Connel felt it. Not Jax’s panic. Not fear.

Decision.

A vector shift in the Force like a blade changing angle mid-strike. Jax was moving fast. Good. Connel didn’t need to see him to know what that meant. The speeder’s wake tore through the currents like a comet. Carnifex would feel that too.

Which meant interception. Which meant bottlenecks. Which meant… obstacles. Connel pivoted.

He didn’t chase Jax. He moved around him.

The negotiation complex sat at the center of Moorja’s transit web. Every major corridor, every lift artery, every aerial approach fed toward it. If Carnifex wanted control, he would tighten the ring. If Jax wanted confrontation, he would head straight for the throat.

Connel?

Connel would sever the nerves.

He vaulted a maintenance barrier and dropped into a lower tram junction already swarming with Sith troopers repositioning toward the spire and the negotiation chamber. He didn’t announce himself. A lightknife embedded into a junction relay box. He fired the lightblaster into the tram’s control node. The vehicle derailed with a screaming shower of sparks, sliding sideways and blocking the corridor entirely.

Troopers scattered.

Connel didn’t linger. He picked up a trooper’s fallen rifle and foraged for a couple of powercells.

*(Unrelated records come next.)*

Interactions and regulation (reference wiring, genes placed by orthology)
  Key: -> activation, -| inhibition, => induced expression, =| repressed expression, --- binding, -+- dissociation, ..> indirect effect, -/- lost interaction, ... state change.
  MAP2K5 -> MAPK7 (phosphorylation)
  MAPK7 => PTGS2; MEF2C; JUN; CCND1; FOS; ELK1
  OXTR -> GNAQ; 100655206 [GNAS]/100669226 [GNAS]; GNAI1 group (GNAI1, GNAI3, GNAI2, GNAO1); CACNA1D group (CACNA1D, CACNA1F, CACNA1S, CACNB1, CACNB2, CACNB3, CACNB4, CACNA2D1, CACNA2D2, CACNA2D3, CACNA2D4, CACNG1, CACNG3, CACNG4, CACNG5, CACNG6, CACNG7, CACNG8)
  OXTR -> RHOA (indirect effect)
  GNAQ -> KRAS/NRAS; PLCB3 group (PLCB3, PLCB2, PLCB4, PLCB1)
  GNAQ -| KCNJ2 group (KCNJ2, KCNJ12, KCNJ4, KCNJ14)
  KRAS/NRAS -> RAF1
  RAF1 -> MAP2K1/MAP2K2 (phosphorylation)
  MAP2K1/MAP2K2 -> MAPK3/MAPK1 (phosphorylation)
  MAPK3/MAPK1 -> PLA2G4A group (PLA2G4A, PLA2G4E, PLA2G4D, PLA2G4F, PLA2G4B) (phosphorylation)
  MAPK3/MAPK1 => PTGS2; MEF2C; JUN; CCND1; FOS; ELK1
  PLA2G4A group -> Arachidonate
  PLCB3 group -> Diacylglycerol; D-myo-Inositol 1,4,5-trisphosphate
  D-myo-Inositol 1,4,5-trisphosphate -> ITPR1/ITPR2/ITPR3
  Diacylglycerol -> PRKCA/PRKCB/PRKCG
  PRKCA/PRKCB/PRKCG -> CD38; EEF2K
  PRKCA/PRKCB/PRKCG -> RAF1 (phosphorylation)
  CD38 -> Cyclic ADP-ribose
  Cyclic ADP-ribose -> TRPM2; RYR1/RYR3/100676989 [RYR2]
  EEF2K -| EEF2 (phosphorylation)
  RHOA -> ROCK1/ROCK2
  ROCK1/ROCK2 -| PPP1CB group (PPP1CB, PPP1CC, PPP1CA, PPP1R12A, PPP1R12B, PPP1R12C) (phosphorylation)
  PPP1CB group -> MYL6B/MYL6/MYL9 (dephosphorylation)
  GNAI1 group -> KCNJ3/KCNJ6/KCNJ5
  GNAI1 group -| ADCY1 group (ADCY1, ADCY2, ADCY3, ADCY4, ADCY5, ADCY6, ADCY7, ADCY8, ADCY9)
  GNAI1 group -> PLCB3 group; PIK3CG/PIK3R5/PIK3R6; SRC (indirect effect)
  ADCY1 group -> 3',5'-Cyclic AMP
  3',5'-Cyclic AMP -> PRKACB/PRKACA
  PIK3CG/PIK3R5/PIK3R6 -> EGFR (indirect effect)
  EGFR -> MAPK3/MAPK1 (indirect effect)
  MAPK3/MAPK1 => CDKN1A
  PLCB3 group -> EGFR (indirect effect)
  SRC -> EGFR (indirect effect)
  100655206 [GNAS]/100669226 [GNAS] -> ADCY1 group
  Calcium cation -> PRKCA/PRKCB/PRKCG; CALM3 group (CALM3, CALML3, CALM1, CALM2, CALML4, 100658208 [CALM])
  CALM3 group -> PPP3CA group (PPP3CA, PPP3CC, PPP3CB, PPP3R2, PPP3R1); CAMKK2; CAMK1D group (CAMK1D, CAMK1, CAMK1G, CAMK2G, CAMK2B, CAMK2D, CAMK2A, CAMK4); MYLK2/MYLK4/MYLK
  PPP3CA group -> NFATC1 group (NFATC1, NFATC2, NFATC3, NFATC4) (dephosphorylation)
  NFATC1 group => PTGS2; RGS2; RCAN1
  CAMK1D group -> NOS3
  NOS3 -> Nitric oxide
  Nitric oxide -> GUCY1A2 group (GUCY1A2, GUCY1A1, GUCY1B1, 100676051 [GUCY1B])
  GUCY1A2 group -> 3',5'-Cyclic GMP
  CAMKK2 -> PRKAA1 group (PRKAA1, PRKAA2, PRKAB2, PRKAB1, PRKAG1, PRKAG2, PRKAG3)
  MYLK2/MYLK4/MYLK -> MYL6B/MYL6/MYL9 (phosphorylation)
  NPPA -> NPR1/NPR2
  NPR1/NPR2 -> 3',5'-Cyclic GMP
  ACTB/ACTG1 --- MYL6B/MYL6/MYL9

Genes
  MYLK2 (100656405): LOW QUALITY PROTEIN: myosin light chain kinase 2, skeletal/cardiac muscle [K00907; EC 2.7.11.18]
  MYLK4 (100665634): myosin light chain kinase family member 4 [K00907; EC 2.7.11.18]
  MYLK (100677183): myosin light chain kinase, smooth muscle isoform X2 [K00907; EC 2.7.11.18]
  CD38 (100660287): ADP-ribosyl cyclase/cyclic ADP-ribose hydrolase 1 [K01242; EC 3.2.2.6, 2.4.99.20]
  CALM3 (100657612): calmodulin [K02183]
  100658208: calmodulin [K02183]
  CALML3 (100658962): calmodulin-like protein 3 [K02183]
  CALM1 (100663507): calmodulin-1 [K02183]
  CALM2 (100664679): calmodulin-2 [K02183]
  CALML4 (100669885): calmodulin-like protein 4 isoform X1 [K02183]
  PRKCA (100665537): protein kinase C alpha type isoform X1 [K02677; EC 2.7.11.13]
  EEF2 (100657013): elongation factor 2 [K03234]
  OXTR (100659244): oxytocin receptor [K04229]
  PRKACB (100656966): cAMP-dependent protein kinase catalytic subunit beta isoform X1 [K04345; EC 2.7.11.11]
  PRKACA (100674245): cAMP-dependent protein kinase catalytic subunit alpha [K04345; EC 2.7.11.11]
  PPP3CA (100661626): serine/threonine-protein phosphatase 2B catalytic subunit alpha isoform [K04348; EC 3.1.3.16]
  PPP3CC (100664832): serine/threonine-protein phosphatase 2B catalytic subunit gamma isoform isoform X1 [K04348; EC 3.1.3.16]
  PPP3CB (100677352): serine/threonine-protein phosphatase 2B catalytic subunit beta isoform isoform X1 [K04348; EC 3.1.3.16]
  EGFR (100659125): epidermal growth factor receptor isoform X1 [K04361; EC 2.7.10.1]
  RAF1 (100655727): RAF proto-oncogene serine/threonine-protein kinase isoform X1 [K04366; EC 2.7.11.1]
  MAP2K1 (100667623): dual specificity mitogen-activated protein kinase kinase 1 [K04368; EC 2.7.12.2]
  MAP2K2 (100657587): dual specificity mitogen-activated protein kinase kinase 2 [K04369; EC 2.7.12.2]
  MAPK3 (100658240): mitogen-activated protein kinase 3 [K04371; EC 2.7.11.24]
  MAPK1 (100665157): mitogen-activated protein kinase 1 [K04371; EC 2.7.11.24]
  ELK1 (100670835): ETS domain-containing protein Elk-1 isoform X1 [K04375]
  FOS (100674799): LOW QUALITY PROTEIN: proto-oncogene c-Fos [K04379]
  NFATC1 (100655623): nuclear factor of activated T-cells, cytoplasmic 1 isoform X3 [K04446]
  JUN (100670432): transcription factor AP-1 [K04448]
  MEF2C (100656767): myocyte-specific enhancer factor 2C isoform X1 [K04454]
  MAP2K5 (100669040): LOW QUALITY PROTEIN: dual specificity mitogen-activated protein kinase kinase 5 [K04463; EC 2.7.12.2]
  MAPK7 (100671889): mitogen-activated protein kinase 7 isoform X1 [K04464; EC 2.7.11.24]
  CCND1 (100669703): G1/S-specific cyclin-D1 [K04503]
  RHOA (100677447): transforming protein RhoA [K04513]
  ROCK1 (100657418): rho-associated protein kinase 1 isoform X1 [K04514; EC 2.7.11.39]
  CAMK2G (100653927): calcium/calmodulin-dependent protein kinase type II subunit gamma isoform X1 [K04515; EC 2.7.11.17]
  CAMK2B (100658516): calcium/calmodulin-dependent protein kinase type II subunit beta [K04515; EC 2.7.11.17]
  CAMK2D (100663321): calcium/calmodulin-dependent protein kinase type II subunit delta isoform X2 [K04515; EC 2.7.11.17]
  CAMK2A (104846071): calcium/calmodulin-dependent protein kinase type II subunit alpha [K04515; EC 2.7.11.17]
  GNAO1 (100658419): guanine nucleotide-binding protein G(o) subunit alpha [K04534]
  GNAI1 (100666344): guanine nucleotide-binding protein G(i) subunit alpha-1 [K04630]
  GNAI3 (100667957): LOW QUALITY PROTEIN: guanine nucleotide-binding protein G(k) subunit alpha [K04630]
  GNAI2 (100670234): guanine nucleotide-binding protein G(i) subunit alpha-2 [K04630]
  100655206: guanine nucleotide-binding protein G(s) subunit alpha isoform X1 [K04632]
  100669226: neuroendocrine secretory protein 55-like [K04632]
  GNAQ (100656672): guanine nucleotide-binding protein G(q) subunit alpha isoform X1 [K04634]
  CACNA1D (100659992): LOW QUALITY PROTEIN: voltage-dependent L-type calcium channel subunit alpha-1D [K04851]
  CACNA1F (100674649): LOW QUALITY PROTEIN: voltage-dependent L-type calcium channel subunit alpha-1F [K04853]
  CACNA1S (100673089): LOW QUALITY PROTEIN: voltage-dependent L-type calcium channel subunit alpha-1S [K04857]
  CACNA2D1 (100676022): voltage-dependent calcium channel subunit alpha-2/delta-1 [K04858]
  CACNA2D2 (100667110): voltage-dependent calcium channel subunit alpha-2/delta-2 [K04859]
  CACNA2D3 (100659138): LOW QUALITY PROTEIN: voltage-dependent calcium channel subunit alpha-2/delta-3 [K04860]
  CACNA2D4 (100663604): voltage-dependent calcium channel subunit alpha-2/delta-4 [K04861]
  CACNB1 (104846285): voltage-dependent L-type calcium channel subunit beta-1 isoform X1 [K04862]
  CACNB2 (100673091): voltage-dependent L-type calcium channel subunit beta-2 [K04863]
  CACNB3 (100653996): voltage-dependent L-type calcium channel subunit beta-3 isoform X4 [K04864]
  CACNB4 (100656938): voltage-dependent L-type calcium channel subunit beta-4 [K04865]
  CACNG1 (100666105): voltage-dependent calcium channel gamma-1 subunit [K04866]
  CACNG3 (100672366): voltage-dependent calcium channel gamma-3 subunit [K04868]
  CACNG4 (100664775): voltage-dependent calcium channel gamma-4 subunit [K04869]
  CACNG5 (100665821): voltage-dependent calcium channel gamma-5 subunit isoform X2 [K04870]
  CACNG6 (111749631): voltage-dependent calcium channel gamma-6 subunit [K04871]
  CACNG7 (100672020): voltage-dependent calcium channel gamma-7 subunit [K04872]
  CACNG8 (100660460): voltage-dependent calcium channel gamma-8 subunit [K04873]
  ITPR1 (100665028): LOW QUALITY PROTEIN: inositol 1,4,5-trisphosphate receptor type 1 [K04958]
  ITPR2 (100667845): inositol 1,4,5-trisphosphate receptor type 2 [K04959]
  ITPR3 (100659666): LOW QUALITY PROTEIN: inositol 1,4,5-trisphosphate receptor type 3 [K04960]
  RYR1 (100655020): LOW QUALITY PROTEIN: ryanodine receptor 1 [K04961]
  100676989: ryanodine receptor 2 [K04962]
  RYR3 (100663737): LOW QUALITY PROTEIN: ryanodine receptor 3 [K04963]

He ignited “Dawn’s Light” and cut the support struts of an overhead walkway just as a platoon began to cross.

Metal shrieked.

The walkway collapsed in controlled ruin.

Not killing.

Crippling.

Separating.

Delay.

He moved through smoke like a rumor. He climbed. Maintenance ladders. Ventilation shafts. Service scaffolding. The city was vertical. So was war. From a rooftop vantage, he saw it clearly: Speeder patrols vectoring toward Jax’s path. Heavy assault units establishing a perimeter near the negotiation tower.

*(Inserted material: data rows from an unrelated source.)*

Gtf2h1 (119802702): transcription initiation factor TFIIH subunit 1 [K03141]
Gtf2h3 (119825685): transcription initiation factor TFIIH subunit 3 [K03143]
Gtf2h4 (119823209): transcription initiation factor TFIIH subunit 4 [K03144]
Ltbr (119807799): tumor necrosis factor receptor superfamily member 3 isoform X1 [K03159]
Tradd (119801899): tumor necrosis factor receptor type 1-associated DEATH domain protein [K03171]
Traf1 (119819361): TNF receptor-associated factor 1 [K03172]
Traf2 (119818726): TNF receptor-associated factor 2 isoform X1 [K03173; EC 2.3.2.27]
Traf3 (119818887): TNF receptor-associated factor 3 isoform X1 [K03174]
Cdc20 (119817338): cell division cycle protein 20 homolog [K03363]
119805439: LOW QUALITY PROTEIN: S-phase kinase-associated protein 2-like [K03875]
119805441: S-phase kinase-associated protein 2-like [K03875]
119805442: S-phase kinase-associated protein 2-like [K03875]
Skp2 (119809590): S-phase kinase-associated protein 2 isoform X1 [K03875]
C3 (119806181): complement C3 [K03990]
119809679: C-C chemokine receptor type 3 [K04178]
Ccr4 (119810842): C-C chemokine receptor type 4 [K04179]
119809618: C-C chemokine receptor type 5 [K04180]
Ccr8 (119808795): C-C chemokine receptor type 8 [K04183]
Prkacb (119800975): LOW QUALITY PROTEIN: cAMP-dependent protein kinase catalytic subunit beta [K04345; EC 2.7.11.11]
Prkaca (119802004): cAMP-dependent protein kinase catalytic subunit alpha [K04345; EC 2.7.11.11]
Grb2 (119813014): growth factor receptor-bound protein 2 [K04364]
Mapk3 (119813356): mitogen-activated protein kinase 3 [K04371; EC 2.7.11.24]
Mapk1 (119824680): mitogen-activated protein kinase 1 [K04371; EC 2.7.11.24]
Atf4 (119822546): cyclic AMP-dependent transcription factor ATF-4 [K04374]
Srf (119823601): serum response factor isoform X1 [K04378]
119814535: Ras-related C3 botulinum toxin substrate 1 [K04392]
Rac1 (119824999): ras-related C3 botulinum toxin substrate 1 isoform X1 [K04392]
119806427: cell division control protein 42 homolog [K04393]
Cdc42 (119816496): cell division control protein 42 homolog [K04393]
Casp8 (119803862): caspase-8 [K04398; EC 3.4.22.61]
119825282: mitogen-activated protein kinase-activated protein kinase 2 [K04443; EC 2.7.11.1]
Mapkapk2 (119827858): MAP kinase-activated protein kinase 2 isoform X1 [K04443; EC 2.7.11.1]
Jun (119816694): transcription factor AP-1 [K04448]
Atf2 (119819075): cyclic AMP-dependent transcription factor ATF-2 isoform X1 [K04450]
Tp53 (119813419): cellular tumor antigen p53 [K04451]
119818608: cellular tumor antigen p53-like [K04451]
Nfkb2 (119814408): nuclear factor NF-kappa-B p100 subunit isoform X1 [K04469]
Crebbp (119811558): LOW QUALITY PROTEIN: CREB-binding protein [K04498; EC 2.3.1.48]
Ep300 (119822927): histone acetyltransferase p300 [K04498; EC 2.3.1.48]
Ccnd1 (119827335): G1/S-specific cyclin-D1 [K04503]
119807840: Ras homolog gene family, member A [K04513]
Rhoa (119810493): transforming protein RhoA [K04513]
Rbl1 (119814594): retinoblastoma-like protein 1 [K04681]
119817430: cyclin-dependent kinase inhibitor 2B [K04685]
Stat3 (119811206): signal transducer and activator of transcription 3 isoform X1 [K04692]
Irf9 (119799968): interferon regulatory factor 9 isoform X1 [K04693]
Nfkbia (119818958): NF-kappa-B inhibitor alpha [K04734]
Rela (119803437): transcription factor p65 isoform X1 [K04735]
Il6st (119808804): interleukin-6 receptor subunit beta isoform X1 [K05060]
Irf3 (119802528): interferon regulatory factor 3 isoform X1 [K05411]
Actn1 (119818917): alpha-actinin-1 isoform X1 [K05699]
Actn4 (119820444): alpha-actinin-4 [K05699]
Src (119814345): proto-oncogene tyrosine-protein kinase Src [K05704; EC 2.7.10.2]
Pxn (119824800): paxillin isoform X1 [K05760]
Gsn (119818689): gelsolin [K05768]
Scin (119819104): gelsolin [K05768]
Lyn (119826164): tyrosine-protein kinase Lyn isoform X1 [K05854; EC 2.7.10.2]
Syk (119817382): tyrosine-protein kinase SYK isoform X1 [K05855; EC 2.7.10.2]
Creb1 (119820446): cyclic AMP-responsive element-binding protein 1 isoform X1 [K05870]
Rbpjl (119815053): recombining binding protein suppressor of hairless-like protein [K06053]
Rbpj (119821241): recombining binding protein suppressor of hairless isoform X1 [K06053]
Kat2a (119812579): histone acetyltransferase KAT2A isoform X1 [K06062; EC 2.3.1.48]
Kat2b (119822373): LOW QUALITY PROTEIN: histone acetyltransferase KAT2B [K06062; EC 2.3.1.48]
119802642: SNW domain-containing protein 1 [K06063]
Snw1 (119818356): SNW domain-containing protein 1 [K06063]
Hdac1 (119816884): histone deacetylase 1 [K06067; EC 3.5.1.98]
119820706: histone deacetylase 1-like [K06067; EC 3.5.1.98]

Aerial drones locking onto heat signatures. He drew the last four lightknives. One after another, he hurled them into rooftop sensor clusters and drone hubs. Each detonation was precise. Eyes went blind. Routes went dark.

Confusion spread.

Below, a speeder squadron accelerated to intercept Jax. Connel leapt. He landed on the last speeder mid-formation. The rider barely had time to turn before “Windu’s Guile” severed the steering assembly. The speeder veered sideways and collided with the next in line.

A chain reaction.

Fire.

Chaos.

Connel rolled off the wreckage before it exploded, hit the pavement, and kept moving. No speeches. No witnesses now. Just momentum.

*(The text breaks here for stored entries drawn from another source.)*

Other types of O-glycan biosynthesis - Microbacterium aurugineum
KEGG pathway maug00514
Organism: Microbacterium aurugineum (Prokaryotes > Bacteria > Actinomycetota > Microbacterium)
Class: Metabolism > Glycan biosynthesis and metabolism

O-linked glycosylation is the attachment of monosaccharides to the hydroxyl groups of amino acids, mostly serine and threonine, and is found in eukaryotes, archaea and bacteria. O-glycans exhibit diverse types of modifications where the innermost monosaccharide is N-acetylgalactosamine (map00512), mannose in mammals (map00515), and others (this map) including N-acetylglucosamine, fucose, glucose, galactose, mannose in yeast and arabinose in plants.

Reactions
  Dolichyl phosphate D-mannose + [Protein]-L-serine <=> Dolichyl phosphate + G13027 (R07620, EC 2.4.1.109). Catalysed by dolichyl-phosphate-mannose-protein mannosyltransferase: KV397_04990.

Near the negotiation complex, Sith Acolytes formed a defensive crescent at the base entrance. They weren’t guarding the building. They were guarding access. Connel approached from the side alley. He holstered the lightblaster.

Both sabers ignited.

No restraint now.

Not against execution squads. Not against defensive phalanxes meant to isolate Jax. The first Acolyte saw him too late. A precise cross-cut ended the formation’s anchor. The second attempted a Force shove. Connel absorbed it, sliding back a half step, then threw his saber in a tight arc.

The blade sheared through two hilts before snapping back to his palm.

Troopers poured from side doors. He moved into them.

Close.

Brutal.

Economical.

A saber strike to a thigh. A reverse pommel strike to a visor. A shoulder charge that sent a trooper through a transparasteel window. The street filled with smoke and sparks. He didn’t pursue fleeing enemies, he picked up their dropped powercells, and grenades.

He didn’t hunt.

He dismantled.

When the last of them retreated toward the complex interior, Connel stepped into the open plaza and ignited one final act of disruption. He fired the lightblaster into the building’s exterior power conduits. Emergency suppression systems activated. Floodlights flickered. Interior elevators stalled.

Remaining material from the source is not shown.